平成5年6月 和歌山県議会定例会会議録 第2号(吉井和視議員の質疑及び一般質問)
県議会の活動
平成五年七月六日(火曜日)○議長(馬頭哲弥君) 質疑及び一般質問を続行いたします。
25番吉井和視君。
〔吉井和視君、登壇〕(拍手)
○吉井和視君 それでは、まずボランティアの問題についてご質問をさせていただきます。
この問題については今まで三回質問をさせていただきましたが、今回は角度を変えての質問にさせていただきます。
まず、新聞の記事でありますが、「文部省において、今年実施する平成五年度採用試験から、将来の幹部となる大卒一種職員の面接の調査票にボランティア活動歴欄を新設することを決めた。ボランティア推進の旗振り役である同省が範を示すのがねらいで、国家公務員採用では初めての試みであり、また同省とともにボランティアを所管する厚生省も同様の措置を検討している」とあります。
国家公務員の採用試験の合否の判定の一部分にボランティア活動歴が取り入れられることになったのであります。今後の高齢化社会の到来に備えてボランティアの育成は絶対必要であり、また公務員としての資質及び人格にボランティア精神が要求されることとなってきたのであります。

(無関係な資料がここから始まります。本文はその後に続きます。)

Organism: Beta vulgaris
Source: MapMan bin assignment (PLAZA 5.0)

Platform subcomplex (6):
EL10Ac1g01740, EL10Ac2g04850, EL10Ac3g05965, EL10Ac6g14063, EL10Ac8g20612, EL10Ac9g22460

Arc lamp subcomplex (5):
EL10Ac3g06553 EL10Ac4g08361 EL10Ac5g10847 EL10Ac5g11341 EL10Ac8g18344

Catalytic core subcomplex (3):
EL10Ac6g13244 EL10Ac4g09568 EL10Ac4g07935

MapMan bin: Cell cycle organisation > mitosis and meiosis > metaphase to anaphase transition > Anaphase-Promoting Complex/Cyclosome (APC/C)-dependent ubiquitination > APC/C E3 ubiquitin protein ligase complex
Identifier: 13.3.3.1.1
Parent terms: is a Cell cycle organisation > mitosis and meiosis > metaphase to anaphase transition > Anaphase-Promoting Complex/Cyclosome (APC/C)-dependent ubiquitination
Child terms with annotated genes: Cell cycle organisation > mitosis and meiosis > metaphase to anaphase transition > Anaphase-Promoting Complex/Cyclosome (APC/C)-dependent ubiquitination > APC/C E3 ubiquitin protein ligase complex > platform subcomplex (6); Cell cycle organisation > mitosis and meiosis > metaphase to anaphase transition > Anaphase-Promoting Complex/Cyclosome (APC/C)-dependent ubiquitination > APC/C E3 ubiquitin protein ligase complex > arc lamp subcomplex (5); Cell cycle organisation > mitosis and meiosis > metaphase to anaphase transition > Anaphase-Promoting Complex/Cyclosome (APC/C)-dependent ubiquitination > APC/C E3 ubiquitin protein ligase complex > catalytic core subcomplex (3)
# Glyoxylate and dicarboxylate metabolism - Candidatus Phytoplasma asiaticum
KEGG pathway pphy00630
Organism: Candidatus Phytoplasma asiaticum (Prokaryotes > Bacteria > Mycoplasmatota > Phytoplasma)
Only part of this genome's gene assignments is listed here.
Class: Metabolism > Carbohydrate metabolism

Reactions:
  Glycine => Ammonia. Glycine + Tetrahydrofolate + NAD+ <=> 5,10-Methylenetetrahydrofolate + Ammonia + CO2 + NADH + H+ (R01221, EC 1.4.1.27). Catalysed by dihydrolipoyl dehydrogenase: lpdA (H7686_0002255).
A KEGG organism pathway
Organism: Subdoligranulum variabile (Prokaryotes > Bacteria > Clostridia > Subdoligranulum)

Genes:
* NQ490_09670: serine hydroxymethyltransferase [K00600; EC 2.1.2.1]
* NQ490_00775: homocysteine S-methyltransferase family protein [K00548; EC 2.1.1.13]

The pathway described above: Folate transport and metabolism - Subdoligranulum variabile
KEGG pathway svj04981
Class: Organismal Systems > Digestive system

私は、公務員の採用試験において、これは面接の段階であろうと思いますが、ボランティア活動歴を重視し、活動歴が英語等の語学能力やスポーツの特技と同様に人物評価の一つになることは大変すばらしいことで、ぜひとも推進していただきたいと思うのであります。採用試験に有利なためにボランティア活動をするという者もあらわれてくると考えられ、にわかボランティアを生む可能性が多くあるので賛成できないという意見もございますが、動機はともかく、ボランティア人口の増加を第一義と考えることが今緊急の課題であり、一つの方法であろうと思います。

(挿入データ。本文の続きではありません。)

Carbohydrate-active enzymes of one genome, by CAZy family (locus or protein name [GenBank protein]).
Glycoside Hydrolases (GH) in 15 proteins; GlycosylTransferases (GT) in 32 proteins; Carbohydrate Esterases (CE) in 3 proteins; Carbohydrate-Binding Modules (CBM) in 5 proteins

GH3 (1): P4826_19060 (NagZ) [WOO32452.1]
GH19 (1): P4826_01195 [WOO32776.1]
GH23 (5): P4826_10250 [WOO30819.1]; P4826_06500 [WOO33712.1]; P4826_04970 [WOO33433.1]; P4826_15850 (fragment) [WOO31854.1]; P4826_17180 [WOO32103.1]
GH23+CBM50+CBM50 (1): P4826_05375 [WOO33511.1]
GH73 (1): P4826_15335 (FlgJ) [WOO31765.1]
GH102 (1): P4826_13855 [WOO31490.1]
GH103 (2): P4826_01310 (MltB) [WOO32795.1]; P4826_06120 [WOO33645.1]
GH135 (1): P4826_00830 [WOO32706.1]
GHnc (2): P4826_04015 [WOO33259.1]; P4826_04740 (MltG) [WOO33392.1]
GT2 (6): P4826_15165 [WOO34455.1]; P4826_15945 [WOO31872.1]; P4826_15815 [WOO31847.1]; P4826_16020 [WOO31887.1]; P4826_15730 [WOO31831.1]; P4826_11685 [WOO31077.1]
GT4 (9): P4826_16230 [WOO31928.1]; P4826_11695 (fragment) [WOO31079.1]; P4826_08575 [WOO34095.1]; P4826_08580 (fragment) [WOO34096.1]; P4826_15725 [WOO31830.1]; P4826_08570 [WOO34094.1]; P4826_16210 (fragment) [WOO31924.1]; P4826_16215 [WOO31925.1]; P4826_15825 [WOO31849.1]
GT4+GT2 (1): P4826_08560 [WOO34424.1]
GT4+GT4 (1): P4826_08585 [WOO34097.1]
GT19 (1): P4826_01585 (LpxB) [WOO32847.1]
GT28 (1): P4826_09400 (MurG) [WOO34252.1]
GT30 (1): P4826_03385 [WOO33149.1]
GT51 (4): P4826_04245 [WOO33304.1]; P4826_09305 (MtgA) [WOO34233.1]; P4826_18830 (PbpC) [WOO32407.1]; P4826_08485 [WOO34078.1]
GT83 (1): P4826_15950 [WOO31873.1]
GT104 (1): P4826_00990 (EarP) [WOO32738.1]
GT119 (2): P4826_09405 (FtsW) [WOO34253.1]; P4826_09280 (RodA) [WOO34228.1]
GTnc (2): P4826_16190 [WOO31920.1]; P4826_13680 [WOO31455.1]
CE4 (1): P4826_07320 (PuuE) [WOO33864.1]
CE11 (1): P4826_09335 (LpxC) [WOO34239.1]
CEnc+GTnc (1): P4826_16250 [WOO31932.1]
CBM50 (4): P4826_00065 [WOO32575.1]; P4826_13730 [WOO31465.1]; P4826_08100 [WOO34010.1]; P4826_15685 (LysM) [WOO31822.1]

Name of this entry: Diaphorobacter limosus Y-1.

現に、英米などでは多くの医学部が合格の条件にボランティア活動の経験を挙げておりますが、この経験者からは、奉仕活動を続けているうちに社会の抱えている問題や医師の使命などに目覚めたという例がたくさんあるそうでございます。また、ボランティア活動は社会の緊急の要請であるため積極的に推進していく必要がありますが、そのためには社会全体がボランティア活動を高く評価する必要があるわけであります。
そこで、ボランティア活動に対する県職員のあるべき姿について、知事にお尋ねいたします。
また、ボランティア活動歴のある者の採用試験における考え方を、人事委員長にお尋ねいたします。
続いて、人事委員会における採用試験についても人物評価の一つとして考えているのかどうかについて、お尋ねいたします。
ボランティア活動は、実際に体験してみないとその必要性や大切さが理解されないこともあるので、まず体験させることが重要であるということで、高校生などを対象としたボランティア体験学習が県の事業として実施されております。もっと発展して、滋賀県では来春の高校入試においてボランティア活動歴を内申書に記載し、合否の判定にするということが新聞に出ておりました。このことについて、教育長のご見解をお尋ねいたします。
また、現在、内申書が高校入試の合否の判断にどの程度採用されているのかもお尋ねいたします。
内申書を重視した推薦入学の枠をもっと多くすればよいと考えますが、今後の推薦入試の方向についてもお伺いいたします。
次に、精神障害者対策と県立五稜病院の問題について質問をいたします。
障害者の「完全参加と平等」のテーマのもとに、具体的な障害者対策指針とした国連・障害者の十年が昭和五十八年から展開され、この間、県においては障害者にかかる和歌山県長期行動計画を策定し、積極的に施策を展開し、その結果、大きな成果を上げられたことを高く評価するものであります。今後とも積極的に取り組まれていくことを強く望んでおります。しかし、私はこれまでの障害者問題の取り組みの中において、精神障害者に対する施策が他の障害者対策に比べておくれているように思うのであります。
そこで、精神障害者対策の現状や今後の取り組みについて質問をいたします。
精神障害者に対する行政は、長い間、入院治療を中心に進められてまいりましたが、昭和四十年ごろからは保健所を地域の精神保健行政の第一線機関と中心に位置づけ、在宅の精神障害者の訪問指導や相談指導が実施されるようになり、また入院中心の医療から通院中心へと転換されてきたわけであります。昭和六十二年に精神衛生法が改正され、精神障害者の人権を擁護しつつ、適切な精神医療の確保、また精神障害者の社会復帰対策の推進を大きな柱とした新しい精神保健法が昭和六十三年七月に施行され、その第二条に、「国及び地方公共団体は、医療施設、社会復帰施設その他の福祉施設及び教育施設を充実することによつて精神障害者等が社会生活に適応することができるように努力するとともに、精神保健に関する調査研究の推進及び知識の普及を図る等精神障害者等の発生の予防その他国民の精神保健の向上のための施策を講じなければならない」という義務が規定されております。保健、医療、社会復帰を包括した総合的な施策の推進が求められておるのであります。私は、精神障害者の問題の中で、この精神保健対策を積極的に推進していかなければならないと考えているものであります。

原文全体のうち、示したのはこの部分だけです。